Overall, pretty good I think. Not that you'd guess it based on the markets reaction (but you cant read much into that when there have so far only been 6 orders valued at <$7k in total!! In fact, looking at the recent trading history, one may well speculate there was a bit of leakage and the market has already reacted -- shares are up ~40%-plus in recent weeks. hmmm)
Anyway, Ava is saying to expect 16-23% growth in the current half (they grew only 4% or so in the pcp), and to expect a much stronger second half. In recent years the 2nd half has typically been 10-12% better off than the first.
If that pattern holds, they'd be looking at 18% top line growth for the FY. Q1 Sales orders are a good amount above prior first quarters, and the third highest on record despite what is typically a slower period. So there does seem to be a good amount of traction.
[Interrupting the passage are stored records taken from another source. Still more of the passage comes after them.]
# Vancomycin resistance - Paraburkholderia edwinii
KEGG pathway pew01502
Organism: Paraburkholderia edwinii (Prokaryotes > Bacteria > Betaproteobacteria > Paraburkholderia)
Class: Human Diseases > Drug resistance: antimicrobial

Vancomycin (VCM) is a glycopeptide antibiotic agent that inhibits the synthesis of peptidolgycan in the production of bacterial cell walls. It is active in most Gram-positive bacteria and acts by binding to the D-Ala-D-Ala C-terminus of pentapeptide, thus blocking the addition of subunits to the peptidoglycan backbone. The resistance to VCM was first described among enterococci in the late 1980s in Europe. Subsequently, vancomycin-resistant enteococci (VRE) have been observed in many countries. The genes encoding resistance are carried on plasmids that can tranfer themselves from cell to cell and on tranponsons that can jump from plamids to the chromosome. Up to now, at least six resistance operon types are characterized, namely VanA, VanB, VanC, VanD, VanE and VanG. The VanA and VanB operons are detected on plasmids or in the chromosome, whereas the rest are found in the chromosome. In addition, Streptomyces, which is non-pathogenic, non-glycopeptide-producing actinomycete, also shows high-level resistance to VCM. In Streptomyces, novel genes (vanK and vanJ) are characterized with no counterparts found in the resistance clusters of pathogenic bacteria. The expression of vancomycin resistance pathway is induced by the VanS-VanR two component system, and D-Ala-D-Lac or D-Ala-D-Ser dipsipeptides are formed in place of D-Ala-D-Ala dipeptide. Thus, VCM cannot bind to pentadepsipeptide[D-Lac] or pentadepsipeptide[D-Ser]. The D-Ala-D-Lac variation shows high levels of resistance to VCM, especially in VanA type, wheras the D-Ala-D-Ser variation shows low levels of resistance. The modified pepidoglycan can interact with cross-linking enzymes (PBPs), thus cell wall is successfully formed.

[Genes]
- ddpX (KZJ38_12670): D-alanyl-D-alanine dipeptidase [K08641; EC 3.4.13.22]
- KZJ38_33645: M15 family metallopeptidase [K08641; EC 3.4.13.22]
- KZJ38_03880: D-alanine--D-alanine ligase [K01921; EC 6.3.2.4]
- KZJ38_17755: D-alanine--D-alanine ligase [K01921; EC 6.3.2.4]
- alr (KZJ38_13575): alanine racemase [K01775; EC 5.1.1.1]
- alr (KZJ38_17760): alanine racemase [K01775; EC 5.1.1.1]
- murF (KZJ38_03850): UDP-N-acetylmuramoyl-tripeptide--D-alanyl-D-alanine ligase [K01929; EC 6.3.2.10]
- mraY (KZJ38_03855): phospho-N-acetylmuramoyl-pentapeptide-transferase [K01000; EC 2.7.8.13]
- murG (KZJ38_03870): undecaprenyldiphospho-muramoylpentapeptide beta-N-acetylglucosaminyltransferase [K02563; EC 2.4.1.227]
Pathway: Selenocompound metabolism - Legionella cardiaca
KEGG pathway lcad00450
Organism: Legionella cardiaca (Prokaryotes > Bacteria > other Gammaproteobacteria > Legionella)
Only part of this genome's gene assignments is listed here.
Class: Metabolism > Metabolism of other amino acids

## Reactions
- L-Selenocysteine => L-Alanine + Hydrogen selenide. L-Selenocysteine + Reduced acceptor <=> Hydrogen selenide + L-Alanine + Acceptor (R03599, EC 4.4.1.16). Catalysed by cysteine desulfurase / selenocysteine lyase: PXX05_09535.
- L-Selenocystathionine => Selenohomocysteine. L-Selenocystathionine + H2O <=> Selenohomocysteine + Ammonia + Pyruvate (R04941, EC 4.4.1.13). Catalysed by cysteine-S-conjugate beta-lyase: PXX05_03960.
- Selenohomocysteine => L-Selenomethionine. Selenohomocysteine + 5-Methyltetrahydropteroyltri-L-glutamate <=> L-Selenomethionine + Tetrahydropteroyltri-L-glutamate (R09365, EC 2.1.1.14). Catalysed by 5-methyltetrahydropteroyltriglutamate--homocysteine methyltransferase: metE (PXX05_14730).
- L-Selenomethionine => Selenomethionyl-tRNA(Met). ATP + L-Selenomethionine + tRNA(Met) <=> AMP + Diphosphate + Selenomethionyl-tRNA(Met) (R04773, EC 6.1.1.10). Catalysed by methionyl-tRNA synthetase: metG (PXX05_12940).
- Selenite => Hydrogen selenide. Hydrogen selenide + 3 NADP+ + 3 H2O <=> Selenite + 3 NADPH + 5 H+ (R03596, EC 1.8.1.9). Catalysed by thioredoxin reductase (NADPH): trxB (PXX05_03100), PXX05_05515.
- Methylselenic acid => Methaneselenol. 2 NADPH + 2 H+ + Methylselenic acid <=> 2 NADP+ + 2 H2O + Methaneselenol (R09372, EC 1.8.1.9). Catalysed by thioredoxin reductase (NADPH): trxB, PXX05_05515.
DNA damage response > nonhomologous end-joining (NHEJ) repair
Solanum lycopersicum, MapMan bin assignment (MapMan store resource 539)

Identifier: 14.4
Parent terms: is a DNA damage response
Child terms with annotated genes: DNA damage response > nonhomologous end-joining (NHEJ) repair > Ku70-Ku80 helicase complex (2); DNA damage response > nonhomologous end-joining (NHEJ) repair > KU-helicase-associated DNA exonuclease (WEX) (1); DNA damage response > nonhomologous end-joining (NHEJ) repair > LIG4-XRCC4 ligase complex (2); DNA damage response > nonhomologous end-joining (NHEJ) repair > protein ADP-ribosyltransferase (PARP3) (2)

DNA damage response > nonhomologous end-joining (NHEJ) repair > Ku70-Ku80 helicase complex (2):
- LOC101253129 (ATP-dependent DNA helicase 2 subunit KU80)
- LOC101260670 (ATP-dependent DNA helicase 2 subunit KU70)

DNA damage response > nonhomologous end-joining (NHEJ) repair > KU-helicase-associated DNA exonuclease (WEX) (1):
- LOC101247661 (3'-5' exonuclease)

DNA damage response > nonhomologous end-joining (NHEJ) repair > LIG4-XRCC4 ligase complex (2):
- Solyc07g017990
- LOC101252591 (DNA repair protein XRCC4)

DNA damage response > nonhomologous end-joining (NHEJ) repair > protein ADP-ribosyltransferase (PARP3) (2):
LOC101246372 Solyc11g067250
A KEGG organism pathway
Organism: Clupea harengus (Atlantic herring) (Eukaryotes > Animals > Fishes > other Teleostei)

Genes:
* xrcc6 (105888877): X-ray repair cross-complementing protein 6 [K10884]
* prkdc (105889280): DNA-dependent protein kinase catalytic subunit [K06642; EC 2.7.11.1]
* fen1 (105890216): flap endonuclease 1 [K04799; EC 3.1.-.-]
* polm (105890444): DNA-directed DNA/RNA polymerase mu [K03513; EC 2.7.7.7]
* poll (105891046): DNA polymerase lambda [K03512; EC 2.7.7.7, 4.2.99.-]
* nhej1 (105891303): non-homologous end-joining factor 1 [K10980]
* dntt (105893465): LOW QUALITY PROTEIN: DNA nucleotidylexotransferase [K00977; EC 2.7.7.31]
* lig4 (105896526): DNA ligase 4 [K10777; EC 6.5.1.1]
* dclre1c (105897513): protein artemis isoform X1 [K10887; EC 3.1.-.-]
* zgc:110269 (105899182): probable flap endonuclease 1 homolog [K04799; EC 3.1.-.-]
* rad50 (105909168): DNA repair protein RAD50 [K10866; EC 3.6.-.-]
* xrcc4 (105911706): DNA repair protein XRCC4 [K10886]
* xrcc5 (105912664): X-ray repair cross-complementing protein 5 isoform X1 [K10885]

The pathway described above: Non-homologous end-joining - Clupea harengus (Atlantic herring)
KEGG pathway char03450
Class: Genetic Information Processing > Replication and repair

Nonhomologous end joining (NHEJ) eliminates DNA double-strand breaks (DSBs) by direct ligation. NHEJ involves binding of the KU heterodimer to double-stranded DNA ends, recruitment of DNA-PKcs (MRX complex in yeast), processing of ends, and recruitment of the DNA ligase IV (LIG4)-XRCC4 complex, which brings about ligation. A recent study shows that bacteria accomplish NHEJ using just two proteins (Ku and DNA ligase), whereas eukaryotes require many factors. NHEJ repairs DSBs at all stages of the cell cycle, bringing about the ligation of two DNA DSBs without the need for sequence homology, and so is error-prone.
Organism: Gossypium hirsutum
Source: MapMan bin assignment (PLAZA 5.0)

Genes assigned to this bin (2):
- Gohir.D05G085700
- Gohir.A05G082800

MapMan bin: Protein modification > phosphorylation > protein tyrosine phosphatase (PTP) superfamily > PTP phosphatase (LMW)
Identifier: 18.4.24.2
Parent terms: is a Protein modification > phosphorylation > protein tyrosine phosphatase (PTP) superfamily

I thought the growth in sales orders for the detect segment were especially pleasing, and it sounds like Aura-Ai-X is seeing a bit of traction. And Access had its strongest order intake since the initial stocking by distributors, which gives some sign that there's been a decent (and growing) uptake.
Importantly, they expect to be EBITDA positive in the current half, continuing on from the preceding half. Given many reiterations for a stable costs base, which has largely been borne out, I dont see any big risk for a further raise (barring an acquisition), and in fact we should *hopefully* start to see a bit of a jump in operating cash, which tipped positive in H2 FY2024.
I'll let people read the latest announcements, but it looks to me like Mal has done well to reposition the business over the past 18 months and laid the foundations for growth, which are really starting to emerge. They are building up a lot of reference sites and expanding their customer base, the business appears to have passed breakeven on a sustainable basis, and there is plenty of opportunity to be captured.
It's on 1.1x sales, which is a super crude metric but if you assume they can build a 10% or so net margin in the next few years, which seems very doable, AND continue to grow at double digit rates in terms of revenue, well, it doesn't seem too expensive at all.
Happy to maintain my holding.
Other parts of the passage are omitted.